En rentrant, nous apprenons la nouvelle d’un deuil. Je devrais encadrer cette page de noir, Mamadou, — mon ordonnance sénégalais, — m’annonce, très affecté, la mort d’un de nos ânes. Pauvre bête ! c’est le transport en pirogue qui l’a tué ; il est arrivé à San-Pedro, les jarrets à vif, le dos écorché, ne tenant plus debout ; il est tombé,.. il ne s’est jamais relevé.

Quel temps, Seigneur ! Depuis l’aube, il pleut, toute la nuit il a plu. Le ciel est d’un vilain gris sombre, la mer est d’un affreux vert sale, le temps est gris !

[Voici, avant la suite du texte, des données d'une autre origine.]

Regulon: MetR regulon
Organism: Alcanivorax borkumensis SK2
Source: RegPrecise 3
Regulator type: Transcription factor
Regulation mode: repressor (activator)
Size: 2 genes in 2 operons
Method: comparative genomics reconstruction; positions are relative to the first gene's start codon
Biological process: Methionine biosynthesis
Effector: Homocysteine
Regulator family: LysR
Regulator locus tag: ABO_0862
Regulog: MetR - Oceanospirillales/Alteromonadales

Regulated operons:
- metE. Sites: ATGAATGCCTTTCCT at -230 (score 4.4); TTGAGAAAAATTCAT at -147 (score 4.4). Genes: metE (ABO_0861): 5-methyltetrahydropteroyltriglutamate--homocysteine methyltransferase (EC 2.1.1.14).
- metR. Sites: ATGAATTTTTCTCAA at -96 (score 4.4); AGGAAAGGCATTCAT at -13 (score 4.4). Genes: metR (ABO_0862): Homocysteine-responsive transcriptional regulator of methionine metabolism, LysR family.
Reaction: Cinnamoyl CoA + H2O = cinnamate + CoA
Not balanced or not checked.

The same reaction in each source database:
- BiGG: Trans-Cinnamate + Coenzyme A + H+ = H2O H2O + Cinnamoyl CoA

Names: Cinnamoyl CoA Hydrolase

Source identifiers: BiGG CINNMCOAH
MetaNetX MNXR155290
TRAF2 up-regulates RIPK1.
  Evidence (PMID 10795740; Homo sapiens): We found that TNF-R1-mediated IKK activation requires both RIP and TRAF2 proteins. Although TRAF2 or RIP can be independently recruited to the TNF-R1 complex, neither one of them alone is capable of transducing the TNF signal that leads to IKK activation

TRADD (Tumor necrosis factor receptor type 1-associated DEATH domain protein) up-regulates the activity of TRAF2 by binding.
  Evidence (PMID 27383048; Homo sapiens, HEK-293 cell): Upon stimulation with TNFα, TNFR1 recruits TRADD, which provides a scaffold for the assembly of complex I at the plasma membrane by binding with RIP1, TRAF2 and cIAP.
  Evidence (PMID 14585074; Mus musculus): Tradd mediates recruitment of the traf2 adaptor protein
  Evidence (PMID 18621737; Mus musculus, fibrosarcoma cell): The high affinity of the tradd-traf2 interaction is required for efficient suppression of apoptosis upon stimulation of the tumor necrosis factor receptor1 (tnfr1), tnf-receptor-associated death domain (tradd) provides a scaffold for the assembly of complex i at the plasma membrane by binding receptor interacting protein 1 (rip1), tnfreceptor- associated factor 2 ,traf2 these results provide evidence that tradd can serve as an adaptor protein and recruit traf1, traf2, or both to tnfrsf1a. The demonstration that tradd interacts with traf2 and fadd, and can recruit both to tnfrsf1a, suggested that traf2 and fadd may be involved in tnfrsf1a tradd-mediated signaling. That these interactions define two distinct signaling pathways emanating from tradd (figure 9) is supported by the ability of traf2 and fadd to activate nf-kb and induce apoptosis, respectively.

TRADD up-regulates the activity of RIPK1 by binding.
  Evidence (PMID 8612133; Homo sapiens): We show that tradd interacts strongly with rip;rip is a serinethreonine kinase that is recruited by tradd to tnfr1 in a tnf-dependent process.

MAPK14 (Mitogen-activated protein kinase 14) up-regulates the activity of Polycomb repressive complex 2 (complex) by phosphorylation.
  Evidence (PMID 20887952; Cricetulus griseus, skeletal muscle satellite cell): The chromatin redistribution of PRC2 in differentiating SCs is regulated by the p38a kinase, which promotes the formation of a complex containing p38a, EZH2, and YY1, via direct phosphorylation of EZH2.

MAPK14 up-regulates the activity of MYOD1 (indirect).
  Evidence (PMID 15466486; Homo sapiens, muscle, skeletal muscle): Here, we show that p38 activity facilitates myod and mef2 binding at a subset of late-activated promoters, and the binding of mef2d recruits pol ii.

MAPK14 down-regulates the activity of ZFP36 by phosphorylation.
  Evidence (PMID 25815583; Cricetulus griseus, skeletal muscle satellite cell): TTP appears to be a p38α/β MAPK target and pretreating skeletal muscle with a p38α/β MAPK inhibitor reduces TTP phosphorylation.

MAPK14 up-regulates Proliferation (phenotype) (indirect).
  Evidence (PMID 15824134; Homo sapiens, skeletal muscle): Inhibition of p38 / MAPKs (a) promotes exit from the cell cycle, (b) prevents differentiation, and (c) insulates the cell from most external stimuli allowing the satellite cell to maintain a quiescent state. Activation of satellite cells and p38 / MAPKs occurs concomitantly, providing further support that these MAPKs function as a molecular switch for satellite cell activation

ZFP36 (mRNA decay activator protein ZFP36) destabilizes MYOD1 by post transcriptional regulation.
  Evidence (PMID 25815583): The TTP binding site in the 3′ UTR of MyoD would permit TTP-mediated mRNA decay

RIPK1 (Receptor-interacting serine/threonine-protein kinase 1) up-regulates the activity of RIPK1 by phosphorylation at Ser161 (IADLGLAsFKMWSKL), Ser20 (KSSDFLEsAELDSGG), Ser14 (LNVIKMKsSDFLESA), Ser15 (NVIKMKSsDFLESAE), Ser166 (LASFKMWsKLNNEEH).
  Evidence (PMID 18408713; in vitro): These data suggest that Ser14/15, Ser20, Ser161 and Ser166 represent autophosphorylation sites in vitro, detected in the RIP1 kinase assay (Fig. 1)

RIPK1 up-regulates the activity of IKK-complex (complex) by binding.
  Evidence (PMID 10795740; Mus musculus, fibroblast): We found that TNF-R1-mediated IKK activation requires both RIP and TRAF2 proteins. Although TRAF2 or RIP can be independently recruited to the TNF-R1 complex, neither one of them alone is capable of transducing the TNF signal that leads to IKK activation

NfKb-p65/p50 (complex: NFKB1, RELA) down-regulates MYOD1.
  Evidence (PMID 20219869; Homo sapiens, skeletal muscle): Furthermore, NF-kB activation can cause destabilization of MyoD mRNA and degradation of MyoD protein (35, 49), which would further impede muscle differentiation

NfKb-p65/p50 (complex) up-regulates Proliferation (phenotype) (indirect).
  Evidence (PMID 22021368; Homo sapiens): In normal hematopoiesis, AML1 suppresses NF-κB signaling and thus may contribute to inhibition of excessive proliferation of hematopoietic cells.
  Evidence (PMID 11359934; Homo sapiens): The nuclear factor-kappaB (NF-kappaB) family of transcription factors has been shown to regulate proliferation in several cell types.

NfKb-p65/p50 (complex) increases the expression of TNF by transcriptional regulation (indirect).
  Evidence (PMID 20219869; Homo sapiens, skeletal muscle): Once in the nucleus, NF-kB can induce the transcription of iNOS, TNF-alpha, and IL-1, which may then promote further NF-kB activation, as well as elevate the expression of other inflammatory mediators such as CCL2 and IL-6.
# dhcr7, 7-dehydrocholesterol reductase (Danio rerio)

Lipid-related gene in the LIPID MAPS Proteome Database (LMP011632). Gene ID 378446. UniProt Q7SXF1.

Alternate names: 7-dehydrocholesterol reductase; 7-DHC reductase; sterol Delta(7)-reductase
EC Number: 1.3.1.21
Catalytic Activity: Cholesterol + NADP(+) = cholesta-5,7-dien-3- beta-ol + NADPH.
Function: Production of cholesterol by reduction of C7-C8 double bond of 7-dehydrocholesterol (7-DHC). {ECO:0000250}.
Pathway: Steroid biosynthesis; cholesterol biosynthesis.
Similarity: Belongs to the ERG4/ERG24 family. {ECO:0000305}.
Subcellular Location: Endoplasmic reticulum membrane {ECO:0000250}; Multi-pass membrane protein {ECO:0000250}.
KEGG pathways: Metabolic pathways; Steroid biosynthesis
GO function: 7-dehydrocholesterol reductase activity (IEA)
GO process: cholesterol biosynthetic process (IEA)
GO component: endoplasmic reticulum (IEA); integral component of membrane (IEA)
Domains: Ergosterol biosynthesis ERG4/ERG24; Sterol reductase, conserved site
MNXR192467: lipid IVA palmitoyltransferase

Reaction: a 1-lysophosphatidylcholine + C16-KDO2-lipid A = a 1-hexadecanoyl-2-acyl-sn-glycero-3-phosphocholine + alpha-Kdo-(2->4)-alpha-Kdo-(2->6)-lipid A (E. coli)
Not balanced or not checked.
EC numbers: 2.3.1.251 (lipid IVA palmitoyltransferase)

The same reaction in each source database:
- MetaCyc RXN-20918: a 1-palmitoyl-2-acyl-sn-glycero-3-phosphocholine + alpha-D-Kdo-(2->4)-alpha-D-Kdo-(2->6)-lipid A (E. coli) => a 1-lysophosphatidylcholine + hepta-acylated Kdo2 lipid A (E. coli)
IL10RB (interleukin 10 receptor, beta)
Signalling relations curated in SPIKE. Organism: Homo sapiens.

Member of: IL10R (complex); Cytokine receptors (family); IL-22R (complex)
# 3-Hydroxy-5-phosphooxypentane-2,4-dione
KEGG compound C20960
Also called: 3-Hydroxy-5-phosphonooxypentane-2,4-dione; 3-Hydroxy-2,4-pentadione-5-phosphate; P-HPD; 3-Hydroxy-2,4-dioxopentyl phosphate

Properties
* Formula: C5H9O7P
* Exact mass: 212.0086
* Mol weight: 212.09

Reactions
* (4S)-4-Hydroxy-5-phosphooxypentane-2,3-dione <=> 3-Hydroxy-5-phosphooxypentane-2,4-dione (R10939, EC 5.3.1.32)
* Glycerone phosphate + Acetyl-CoA <=> 3-Hydroxy-5-phosphooxypentane-2,4-dione + CoA (R11182, EC 2.3.1.245)

Cross-references
* PubChem: 254741421
A compound

Properties
- Formula: C18H32O16
- Exact mass: 504.1690
- Mol weight: 504.44

Reactions
- 2 this compound <=> Lychnose + Sucrose (R00039, EC 2.4.1.166)
- this compound + H2O <=> D-Galactose + Sucrose (R01103, EC 3.2.1.22)
- this compound + H2O <=> Melibiose + D-Fructose (R02410, EC 3.2.1.26)
- alpha-D-Galactosyl-(1->3)-1D-myo-inositol + Sucrose <=> myo-Inositol + this compound (R02411, EC 2.4.1.82)
- alpha-D-Galactosyl-(1->3)-1D-myo-inositol + this compound <=> myo-Inositol + Stachyose (R03418, EC 2.4.1.67)
- Stachyose + H2O <=> this compound + D-Galactose (R03634, EC 3.2.1.22)
- 2 this compound <=> Isolychnose + Sucrose (R08616, EC 2.4.1.166)

Pathways
- Galactose metabolism (map00052)
- Metabolic pathways (map01100)
- ABC transporters (map02010)

This compound is Raffinose.
KEGG compound C00492
Also called: Melitose; Melitriose; Gossypose; 6G-alpha-D-galactosylsucrose

Comment
- Same as: G00249

Cross-references
- CAS: 512-69-6
- PubChem: 3775
- KNApSAcK: C00001145
- PDB-CCD: RAF[PDBj]
- NIKKAJI: J9.760H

Nous avons ce soir mangé un filet d’âne, c’est parfait, et détail singulier, sous aucun prétexte nos Sénégalais ne veulent manger du « bourricot. » Le sergent Galo-Djalo me cite un proverbe que je traduis mot à mot : « Quand noir y a manger bourricot, noir y a crever ! »


Vendredi 8 mai.

A cinq heures et demie départ. Nous laissons à la factorerie nos bagages et nos ânes. La leçon du Cavally nous a profité ; inutile de nous encombrer de mille impedimenta si nous devons rebrousser chemin dans trois jours ; d’ailleurs, il sera toujours temps de revenir les chercher.

Nous emmenons un interprète polyglotte qui m’a l’air d’une perfection ; d’abord, il barre comme un vieux pilote, ce qui est très difficile avec cette longue pirogue et ce terrible courant, il est froid, obéissant, connaît à merveille la rivière… C’est bien ennuyeux que son village natal soit sur notre route, nous avons déjà perdu deux guides comme cela, qui sont restés chez eux, retenus par les charmes du foyer. Nos Sénégalais pagaient mal, ça viendra. Quiquerez leur persuade que c’est un excellent exercice qui fortifie le corps et durcit les mains ! Ils ont l’air peu convaincus. La rivière est large, très profonde, et la saison des pluies aidant, elle a un débit d’eau considérable. En nier on ressent le courant à dix kilomètres.

A dix heures, halte à Bloo pour acheter des pagaies, un schelling la pagaie, c’est cher.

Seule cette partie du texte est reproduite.